### [EXERCISE]
With the line containing "Polygodial results in increased expression" as the start and the line containing "- CASP9 (PMID 30935903)" as the end, transcribe that span of the entries below exactly, including both.

• • • • •

A KEGG ortholog group

## Pathways
  Protein digestion and absorption (map04974)
  Mineral absorption (map04978)

## Diseases
  Hartnup disorder (H00843)
  Iminoglycinuria (H00905)
  Hyperglycinuria (H01304)

## Functional classification
  KEGG Orthology (KO) > Brite Hierarchies > Protein families: signaling and cellular processes > Transporters
  KEGG Orthology (KO) > Brite Hierarchies > Protein families: signaling and cellular processes > Exosome
  Transporters > Solute carrier family (SLC) > SLC6: Sodium- and chloride-dependent neurotransmitter transporter
  Exosome > Exosomal proteins > Exosomal proteins of other body fluids (saliva and urine)

This ortholog is solute carrier family 6 (neurotransmitter transporter) member 19.
KEGG ortholog K05334
Symbol: SLC6A19

## Genes in model organisms
  Homo sapiens (human): SLC6A19
  Mus musculus (house mouse): Slc6a19
  Rattus norvegicus (rat): Slc6a19
  Danio rerio (zebrafish): slc6a19a.2, slc6a19b, slc6a19a.1

## Cross-references
  GO: 0005330
  TC: 2.A.22.6.3

## References
  Seow HF et al. Hartnup disorder is caused by mutations in the gene encoding the neutral amino acid transporter SLC6A19. Nat Genet 36:1003-7 (2004) doi:10.1038/ng1406
  Broer S. Amino acid transport across mammalian intestinal and renal epithelia. Physiol Rev 88:249-86 (2008) doi:10.1152/physrev.00018.2006
  Broer S. Apical transporters for neutral amino acids: physiology and pathophysiology. Physiology (Bethesda) 23:95-103 (2008) doi:10.1152/physiol.00045.2007
polygodial
Homo sapiens, Comparative Toxicogenomics Database, MeSH C034380

Polygodial results in increased expression of protein:
- BAX (PMID 30935903)

Polygodial results in decreased expression of protein:
- BCL2 (PMID 30935903)

Polygodial results in increased activity of protein:
- CASP3 (PMID 30935903)

Polygodial results in increased cleavage of protein:
- CASP9 (PMID 30935903)

Polygodial results in decreased activity of protein:
- HTR3A (PMID 26456648)

Effects on cell and tissue processes:
- polygodial results in increased apoptotic process, in Skin, Cell Line, Tumor (PMID 30935903)
- polygodial results in decreased cell growth, in Skin, Cell Line, Tumor (PMID 30935903)
- polygodial results in increased cellular response to DNA damage stimulus, in Skin, Cell Line, Tumor (PMID 30935903)
- polygodial results in increased reactive oxygen species biosynthetic process, in Skin, Cell Line, Tumor (PMID 30935903)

• • • • •

### [EXERCISE RESPONSE]
Polygodial results in increased expression of protein:
- BAX (PMID 30935903)

Polygodial results in decreased expression of protein:
- BCL2 (PMID 30935903)

Polygodial results in increased activity of protein:
- CASP3 (PMID 30935903)

Polygodial results in increased cleavage of protein:
- CASP9 (PMID 30935903)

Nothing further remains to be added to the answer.